GIVEN INFORMATION:
Riboflavin biosynthesis in Haloarcula rubripromontorii

Class: Cofactor biosynthesis. Proteins placed by automatic annotation (unreviewed entries).

Sub-pathway: 2-hydroxy-3-oxobutyl phosphate from D-ribulose 5-phosphate
Step 1 of 1: 3,4-dihydroxy-2-butanone-4-phosphate synthase (EC 4.1.99.12). Genes: AMS69_02635 (A0A0N0U9W4)
  D-ribulose 5-phosphate = (2S)-2-hydroxy-3-oxobutyl phosphate + formate + H(+) [RHEA:18457]

Sub-pathway: riboflavin from 2-hydroxy-3-oxobutyl phosphate and 5-amino-6-(D-ribitylamino)uracil
Step 1 of 2: 6,7-dimethyl-8-ribityllumazine synthase (EC 2.5.1.78). Genes: AMS69_15630 (A0A0N1IUG8)
  (2S)-2-hydroxy-3-oxobutyl phosphate + 5-amino-6-(D-ribitylamino)uracil = 6,7-dimethyl-8-(1-D-ribityl)lumazine + phosphate + 2 H2O + H(+) [RHEA:26152]

Not placed at a step:
Member: 2,5-diamino-6-(ribosylamino)-4(3H)-pyrimidinone 5'-phosphate reductase (EC 1.1.1.302). Genes: AMS69_16725 (A0A0M9AIV6)
  2,5-diamino-6-(1-D-ribitylamino)pyrimidin-4(3H)-one 5'-phosphate + NAD(+) = 2,5-diamino-6-(1-D-ribosylamino)pyrimidin-4(3H)-one 5'-phosphate + NADH + H(+) [RHEA:27274]
  2,5-diamino-6-(1-D-ribitylamino)pyrimidin-4(3H)-one 5'-phosphate + NADP(+) = 2,5-diamino-6-(1-D-ribosylamino)pyrimidin-4(3H)-one 5'-phosphate + NADPH + H(+) [RHEA:27278]
Organism: Limosilactobacillus albertensis. Proteins placed by automatic annotation (unreviewed entries).

Sub-pathway: 2-hydroxy-3-oxobutyl phosphate from D-ribulose 5-phosphate
Step 1 of 1: 3,4-dihydroxy-2-butanone-4-phosphate synthase (EC 4.1.99.12). Genes: ribB (H5S40_08160, A0A7W3Y8W7)
  D-ribulose 5-phosphate = (2S)-2-hydroxy-3-oxobutyl phosphate + formate + H(+) [RHEA:18457]

Pathway: riboflavin biosynthesis (cofactor biosynthesis) in Limosilactobacillus albertensis.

WORK INSTRUCTION:
Among the lines above, find those holding "annotation" and copy each one.

RESPONSE BOX:
Class: Cofactor biosynthesis. Proteins placed by automatic annotation (unreviewed entries).
Organism: Limosilactobacillus albertensis. Proteins placed by automatic annotation (unreviewed entries).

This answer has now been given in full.